Versicherte

Freiwillig Versicherte

Personen, die aus der Versicherungspflicht ausscheiden oder deren Familienversicherung endet, werden grundsätzlich als freiwillige Mitglieder in der gesetzlichen Krankenversicherung weiterversichert.

Hierzu zählen z. B. Personen, deren regelmäßiges Jahres-Bruttoarbeitsentgelt im Falle einer Entgelterhöhung die sog. Versicherungspflichtgrenze (Jahresarbeitsentgeltgrenze) übersteigt. Sie fallen als Arbeitnehmer dann mit Ablauf des Kalenderjahres nicht mehr unter die Versicherungspflicht in der gesetzlichen Krankenversicherung (GKV), das heißt, sie werden versicherungsfrei, wenn ihr regelmäßiges Jahres-Bruttoarbeitsentgelt die maßgebliche Versicherungspflichtgrenze des laufenden und des folgenden Kalenderjahres überschreitet.
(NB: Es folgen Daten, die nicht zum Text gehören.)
methylglyoxal reductase (NADPH) activity
Schizosaccharomyces pombe, Gene Ontology annotations

Catalysis of the reaction: lactaldehyde + NADP+ = methylglyoxal + NADPH + H+.

Identifier: GO:0043892
Synonyms: lactaldehyde dehydrogenase (NADP+); methylglyoxal reductase (NADPH-dependent) activity
Parent terms: is a oxidoreductase activity, acting on the CH-OH group of donors, NAD or NADP as acceptor
Aspect: molecular function
Evidence codes: ISO sequence orthology

Genes annotated directly (1):
- SPOM_SPAC513.07 (flavonol reductase/cinnamoyl-CoA reductase family): enables, ISO
Factor: Clk (Clock)
Species: Drosophila melanogaster
Database: GTRD 18.06
Method: at least one ChIP-seq meta-cluster of the factor in the promoter, -1000 to +100 bp from the transcription start site

Bound genes (1197):
5-HT2A, Aasdh, ab, Ac3, Acbp2, Acox57D-d, Acsl, Act5C, Actbeta, Adar, AdoR, AIMP1, alka, aln, Alp10, Alp9, alpha-Est5, alpha-Man-Ia, alt, amn, amon, AOX1, AOX3, ap, Aplip1,
Appl, apt, ara, aralar1, Arr1, Arr2, AspRS, asRNA:CR43480, asRNA:CR43481, asRNA:CR43629, asRNA:CR43809, asRNA:CR43885, asRNA:CR43936, asRNA:CR43959, asRNA:CR44168, asRNA:CR44181, asRNA:CR44843, asRNA:CR44866, asRNA:CR45104, asRNA:CR45108, asRNA:CR45133, asRNA:CR45136, asRNA:CR45143, asRNA:CR45163, asRNA:CR45209,
asRNA:CR45270, asRNA:CR45275, asRNA:CR45481, asRNA:CR45604, asRNA:CR45612, asRNA:CR45620, asRNA:CR45813, asRNA:CR45822, asRNA:CR45943, asRNA:CR45951, asRNA:CR45960, asRNA:CR45999, AstC-R1, asun, ATP8B, axed, b, bark, bbg, Bcat, bdg, be, betaTub97EF, bgm, Bhmt,
Bicra, bnb, bnl, boca, bol, BomBc2, BomS2, BomS3, BomS6, boss, bowl, brp, bru3, btd, btsz, bun, Bx, by, C15, C3G, Ca-alpha1T, CAH1, Calx, CAP, caps,
capu, caup, Cbs, CCHa2-R, CG10089, CG10175, CG10337, CG10341, CG10345, CG10513, CG10650, CG10911, CG11068, CG11241, CG11269, CG11356, CG11417, CG11425, CG11438, CG11454, CG11537, CG11594, CG11596, CG11655, CG11741,
CG11790, CG11878, CG11961, CG11980, CG12024, CG12104, CG12121, CG1213, CG12177, CG12290, CG12374, CG12402, CG12499, CG12520, CG12535, CG12605, CG1271, CG12725, CG12744, CG12773, CG12817, CG12909, CG12910, CG12912, CG12963,
CG12992, CG13101, CG13168, CG13185, CG13229, CG13252, CG13293, CG13321, CG13323, CG13360, CG13511, CG13654, CG13813, CG13894, CG13912, CG13921, CG13928, CG13937, CG13954, CG14042, CG14053, CG14082, CG14186, CG14210, CG14280,
CG14401, CG14495, CG14535, CG14591, CG14629, CG14668, CG14742, CG14823, CG14855, CG14879, CG15071, CG15093, CG15096, CG15117, CG15152, CG15255, CG15312, CG15465, CG15533, CG15536, CG15545, CG1572, CG15865, CG15879, CG15894,
CG1628, CG16756, CG16779, CG16824, CG17036, CG17108, CG17193, CG17261, CG17378, CG17570, CG17593, CG17739, CG17928, CG18135, CG18170, CG18265, CG18336, CG18659, CG18748, CG1927, CG1946, CG2017, CG2082, CG2121, CG2211,
CG2218, CG2225, CG2641, CG2681, CG2765, CG2841, CG30010, CG30015, CG30089, CG30159, CG30269, CG30273, CG30334, CG30340, CG30357, CG30411, CG31036, CG31098, CG31102, CG31103, CG31221, CG31259, CG31323, CG31431, CG31436,
CG31523, CG31688, CG31689, CG31704, CG31706, CG31710, CG31743, CG31760, CG31778, CG31886, CG31974, CG31975, CG31999, CG32017, CG32052, CG32085, CG32225, CG32259, CG32264, CG32301, CG32333, CG32369, CG32512, CG32591, CG32669,
CG32687, CG32695, CG32751, CG32795, CG33080, CG33090, CG33143, CG33144, CG33181, CG33268, CG33296, CG33301, CG33307, CG3335, CG33453, CG3348, CG33511, CG33791, CG33998, CG34005, CG34025, CG34039, CG34107, CG34112, CG34134,
CG34155, CG34162, CG34212, CG34232, CG34288, CG34330, CG34342, CG34370, CG34376, CG34396, CG34417, CG34432, CG34459, CG3597, CG3625, CG3626, CG3734, CG3739, CG3788, CG3829, CG3842, CG3902, CG3927, CG4168, CG4199,
CG42238, CG42249, CG42268, CG42336, CG42337, CG42369, CG42395, CG42450, CG42526, CG42637, CG42673, CG42748, CG42764, CG42795, CG4293, CG4301, CG43051, CG43058, CG43078, CG43102, CG43121, CG4318, CG43219, CG4332, CG43693,
CG4374, CG43788, CG43845, CG43867, CG43894, CG44195, CG44286, CG4496, CG45002, CG45263, CG4607, CG46301, CG46307, CG46310, CG46315, CG46317, CG4716, CG4752, CG4766, CG5004, CG5065, CG5114, CG5151, CG5246, CG5254,
CG5255, CG5335, CG5377, CG5535, CG5541, CG5644, CG5758, CG5767, CG5835, CG5853, CG5953, CG5958, CG5989, CG6067, CG6184, CG6231, CG6295, CG6310, CG6329, CG6424, CG6428, CG6470, CG6656, CG6707, CG6839,
CG6867, CG6870, CG6928, CG7142, CG7255, CG7365, CG7368, CG7378, CG7384, CG7460, CG7497, CG7720, CG7888, CG7974, CG7990, CG7991, CG8026, CG8034, CG8051, CG8160, CG8301, CG8531, CG8661, CG8745, CG8813,
CG8870, CG8910, CG8916, CG9016, CG9030, CG9119, CG9331, CG9394, CG9498, CG9547, CG9555, CG9631, CG9717, CG9760, CG9806, CG9837, chas, Chd64, chinmo, chn, chp, Chs2, Chsy, Cipc, ClC-a,
Cln3, cnc, CngB, CNT2, Cnx14D, Col4a1, comm3, Coop, Corin, Corp, Cpn, cpo, Cpr, cpx, CR46027, Cralbp, cry, CtBP, Cth, ctrip, cu, cuff, Culd, cwo, Cyp12a4,
Cyp28d1, Cyp317a1, Cyp4d20, Cyp4s3, Cyp6a2, Cyp6t1, Cyp6v1, Cyt-b5-r, dac, dap, dati, daw, dcma, ddbt, Dic1, DIP-eta, Dis3, DMAP1, dmrt99B, dnc, Doc3, DopEcR, Dp, Dp1, dpr1,
dpr10, dpr13, dpr4, dpr6, dpr8, dpr9, dpy, Dred, Drep3, dsd, Dso1, Dso2, dsx, Dus2, dy, Dys, dysc, E(spl)m3-HLH, E(spl)m7-HLH, E(spl)mbeta-HLH, E23, Eaat2, Eglp4, egr, Eip63F-1,
emp, Ent2, esn, Est-Q, eve, exex, ey, eya, eys, f-cup, Fancl, Fas2, FBgn0001981, FBgn0004364, FBgn0021818, FBgn0026370, FBgn0033075, FBgn0040237, FBgn0040813, FBgn0050497, FBgn0051235, FBgn0086047, FBgn0086080, FBgn0086081, FBgn0259822,
FBgn0263131, FBgn0266526, FBgn0285962, fbl, fdl, Fic, fid, Fie, Fife, fig, Fili, Flad1, Flo2, Fmo-2, fne, fog, for, fray, frtz, fru, Fsn, fus, futsch, fz2, fz3,
Galphai, Galphao, Galphaq, GAPsec, Gar1, Gart, GATAe, Gbs-70E, Gbs-76A, Gdap2, Gdh, GEFmeso, Gga, Ggamma30A, gish, Gk2, Gld, Gli, GLS, GlyT, Gmap, Gnmt, Gnpnat, goe, gol,
Gp150, Gpo1, Gr64a, grh, GstD1, GstE1, GstE10, GstT3, GstT4, GstZ2, Gyc76C, Hacd1, hbt, HDAC4, Hdc, hebe, Hecw, Hem, Hers, Hibch, hid, HisRS, HisT, Hk, HLH54F,
HmgZ, Hmx, Hnf4, hng3, hoe1, hoe2, Hph, Hr3, Hr38, hrg, hry, Hs3st-A, Hsc70-4, Hsc70-5, Hsp67Ba, htl, hwt, Hydr1, igl, IleRS, Ilp6, imd, Imp, ImpL2, inaC,
inaD, inaF-B, inaF-D, INPP5E, Inx2, IP3K1, Ipk1, Ir56d, Irk1, Irk2, IRSp53, Itgbn, jar, Jhbp2, jing, Jon99Cii, jus, Kank, kappaTry, KCNQ, Keap1, kek2, kek4, Kif3C, kirre,
klu, koi, KrT95D, Ktl, kuz, l(1)G0196, l(2)k01209, l(3)05822, l(3)neo38, lama, larp, lbe, lbl, ldd, Ldh, lectin-24A, lectin-46Cb, LeuRS, Lfg, Lgr4, Liprin-gamma, Lmx1a, lncRNA:CR31840, lncRNA:CR32553, lncRNA:CR32636,
lncRNA:CR43174, lncRNA:CR43270, lncRNA:CR43423, lncRNA:CR43493, lncRNA:CR43605, lncRNA:CR43611, lncRNA:CR43644, lncRNA:CR43650, lncRNA:CR43685, lncRNA:CR43700, lncRNA:CR43704, lncRNA:CR43821, lncRNA:CR43837, lncRNA:CR43857, lncRNA:CR43879, lncRNA:CR43883, lncRNA:CR43937, lncRNA:CR43945, lncRNA:CR44023, lncRNA:CR44032, lncRNA:CR44051, lncRNA:CR44133, lncRNA:CR44148, lncRNA:CR44164, lncRNA:CR44178,
lncRNA:CR44188, lncRNA:CR44206, lncRNA:CR44220, lncRNA:CR44260, lncRNA:CR44301, lncRNA:CR44315, lncRNA:CR44334, lncRNA:CR44343, lncRNA:CR44366, lncRNA:CR44444, lncRNA:CR44469, lncRNA:CR44498, lncRNA:CR44499, lncRNA:CR44525, lncRNA:CR44526, lncRNA:CR44528, lncRNA:CR44567, lncRNA:CR44618, lncRNA:CR44620, lncRNA:CR44632, lncRNA:CR44645, lncRNA:CR44676, lncRNA:CR44679, lncRNA:CR44707, lncRNA:CR44713,
lncRNA:CR44743, lncRNA:CR44756, lncRNA:CR44757, lncRNA:CR44758, lncRNA:CR44773, lncRNA:CR44810, lncRNA:CR44825, lncRNA:CR44831, lncRNA:CR44854, lncRNA:CR44938, lncRNA:CR44946, lncRNA:CR44965, lncRNA:CR45166, lncRNA:CR45183, lncRNA:CR45196, lncRNA:CR45262, lncRNA:CR45267, lncRNA:CR45269, lncRNA:CR45291, lncRNA:CR45297, lncRNA:CR45313, lncRNA:CR45325, lncRNA:CR45352, lncRNA:CR45354, lncRNA:CR45382,
lncRNA:CR45401, lncRNA:CR45418, lncRNA:CR45422, lncRNA:CR45433, lncRNA:CR45541, lncRNA:CR45542, lncRNA:CR45634, lncRNA:CR45641, lncRNA:CR45647, lncRNA:CR45668, lncRNA:CR45674, lncRNA:CR45677, lncRNA:CR45717, lncRNA:CR45793, lncRNA:CR45916, lncRNA:CR45949, lncRNA:CR46003, lncRNA:CR46006, lncRNA:CR46075, lncRNA:CR46229, lncRNA:CR46231, lncRNA:CR46249, lncRNA:CR9162, lobo, Lpin,
LpR1, lqf, LRR, LysX, M6, M7BP, mab-21, Mad, Manf, mats, Mct1, Mdr49, mdu, Mec2, mei-S332, Mekk1, MESR3, MFS14, MFS3, MFS9, Miox, mir-13a, mir-13b-1, mir-14, mir-210,
mir-252, mir-287, mir-2c, mir-303, mir-314, mir-4913, mir-4956, mir-4962, mir-4975, mir-8, mir-9377, mir-966, mir-982, mir-990, Mitf, Mks1, Mmp2, mnd, Mnr, Mob2, Mocs1, Moe, Mondo, Mp, Mrp5,
mRpS17, Msp300, mspo, Msr-110, mtd, Mthfs, mthl10, mthl3, Mtmr6, MtnC, MtnD, MtnE, MTPAP, Mtr4, mub, Muc68D, Myo28B1, Myo61F, Nacalpha, nAChRalpha5, Nadk1a, Naglu, Ncc69, Ndae1, Nemp,
Nep6, Nepl19, Nepl20, NfI, Nhe2, ninaA, ninaB, ninaC, ninaE, Nlg2, Nmdar1, Nop56, Nop60B, norpA, Nos, Nost, Npc2e, Npc2g, nrm, nrv2, Nrx-1, Ntan1, Nubp2, nuf, nvy,
Oatp30B, Oatp33Ea, Oatp58Da, Obp19c, Obp19d, Obp69a, Obp99a, Obsc, Octalpha2R, ome, onecut, Or63a, Or88a, Orct, Orct2, OtopLa, otu, ovm, oys, P5CDh1, Paics, PAN2, Papss, Pcyt1, Pcyt2,
Pde1c, Pde8, pdgy, Pdp1, Pdzd8, per, Pex7, Pfas, Pfrx, Pgant2, Pgant9, ph-p, PH4alphaPV, Phae1, pHCl-1, phu, Picot, Pif1A, Pif1B, PIG-Wb, Pino, PIP5K59B, PIP82, Pka-R1, Pkn,
pnt, Polr1D, Pop4, porin, Pph13, prage, Prat2, prom, Prosap, Prx6c, ps, pst, Ptp36E, Ptpmeg2, Ptth, Ptx1, pug, pum, Pura, pyd, qtc, r, Rab26, Rab3, Rab3-GEF,
Rab32, Rab6, Rap2l, RapGAP1, raw, Rbp, Rbp6, Rbp9, rdgA, rdgB, rdgC, red, Reph, repo, retn, rg, Rgk1, Rgk3, Rgl, Rh6, RhoGAP18B, RhoGEF3, rictor, rn, RNaseZ,
robo2, rost, Rpi, RpL26, Rpn8, Rrp5, rsh, Rtf1, rtp, ru, ry, RyR, S6KL, salto, Sardh, SCaMC, SCAP, Sclp, Scp2, Scr, scramb1, scrt, sdt, Sema2b, Sema5c,
sesB, Sfp33A3, sgg, Sgs1, Sh, Shab, shakB, Shaw, shd, shep, sick, side-VI, Sidpn, sif, sim, sima, sina, sit, SK, Sk1, slam, SLC22A, slgA, SLO2, Slob,
slp2, smash, smp-30, SmydA-3, SmydA-8, sncRNA:157, SNF4Agamma, snoRNA:Psi18S-1347a, snoRNA:Psi18S-1347b, snoRNA:Psi18S-301, snRNA:U2:34ABb, snRNA:U4:39B, snRNA:U5:35D, snu, so, sob, Sobp, Sodh1, Sox102F, Sox21b, SP1029, SP1173, SP2353, SP555, SPE,
sphe, Spn, SPoCk, Src42A, srp, Srpk79D, Srrm234, ss, Ssk, ssp6, Stacl, stan, stnA, stnB, Strica, Strn-Mlck, stum, sug, Svil, Syn2, Sytalpha, t, tadr, Taf12L, tank,
Tat, Tbh, Tdh, Teh3, tei, Ten-a, Tet, TfIIEbeta, Tg, Thor, ths, Tig, tim, Tim17a2, Timp, tipE, TkR99D, tkv, tmod, toe, tous, toy, Tpr2, Tpst, Traf-like,
Treh, trh, Trim9, trio, TrissinR, Trmt6, tRNA:Ala-AGC-2-3, tRNA:Arg-TCG-2-2, tRNA:Arg-TCG-4-1, tRNA:Glu-CTC-3-1, tRNA:Glu-CTC-3-2, tRNA:Gly-GCC-1-2, tRNA:Gly-GCC-1-4, tRNA:Ile-AAT-2-1Psi, tRNA:Leu-CAG-1-1, tRNA:Pro-CGG-2-1, tRNA:Pro-TGG-1-2, tRNA:Tyr-GTA-1-4, tRNA:Tyr-GTA-1-5, tRNA:Val-TAC-1-1, trp, trpl, Tsp, Tsp29Fb, Tsp2A,
Tsp42Ea, Tsp5D, Tsp86D, TTLL6A, Tusp, tutl, TyrR, UbcE2H, Ugt301D1, Ugt303B3, Ugt35C1, Ugt37D1, UK114, unc-13, unc-13-4A, unc80, Usp8, veil, vg, Vha68-2, VhaAC45RP, VhaM9.7-c, vig, vkg, Vm26Ac,
Vps13, vri, w, wcd, wdp, wech, whd, wtrw, wwk, X11Lbeta, Xport-A, Xport-B, Xrp1, Yp1, Zasp52, zfh1, zfh2, Zip99C, ZnT35C, ZnT41F, ZnT63C, zyd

Es besteht die Möglichkeit des Austritts, wenn er innerhalb von zwei Wochen nach Hinweis der Krankenkasse über die Austrittmöglichkeit erklärt wird und ein anderweitiger Anspruch auf Absicherung im Krankheitsfall nachgewiesen wird.

Freiwillig versichern können sich außerdem:

  • Personen, die erstmals eine Beschäftigung im Inland aufnehmen und wegen Überschreitens der Versicherungspflichtgrenze versicherungsfrei sind,
  • Arbeitnehmerinnen und Arbeitnehmer, die innerhalb von zwei Monaten nach Rückkehr aus dem Ausland wieder eine Beschäftigung aufnehmen, die nicht zur Versicherungspflicht führt, sofern zuvor ihre Mitgliedschaft in der GKV durch Beschäftigung im Ausland beendet worden war,
  • schwerbehinderte Menschen, wenn sie, ein Elternteil oder ihr Ehegatte beziehungsweise eingetragener Lebenspartner in den letzten fünf Jahren vor dem Beitritt mindestens drei Jahre gesetzlich krankenversichert waren; die Satzung der Krankenkasse kann das Recht zum Beitritt von einer Altersgrenze abhängig machen.

Wechsel in die private Krankenversicherung

Freiwillig Versicherte können in die private Krankenversicherung wechseln, wenn sie ihre bestehende Mitgliedschaft wirksam kündigen. Hierzu ist die gesetzliche Kündigungsfrist zu beachten und es muss das Bestehen einer anderweitigen Absicherung im Krankheitsfall nachgewiesen werden.

Beispiel:

Eine Arbeitnehmerin beziehungsweise ein Arbeitnehmer erzielt im Jahr 2015 ein Jahresarbeitsentgelt oberhalb der Versicherungspflichtgrenze. Die Person wird ab dem 1. Januar 2016 versicherungsfrei, wenn ihr Jahresarbeitsentgelt auch im Jahr 2016 diese Grenze überschreiten wird. Sie kann in die private Krankenversicherung wechseln.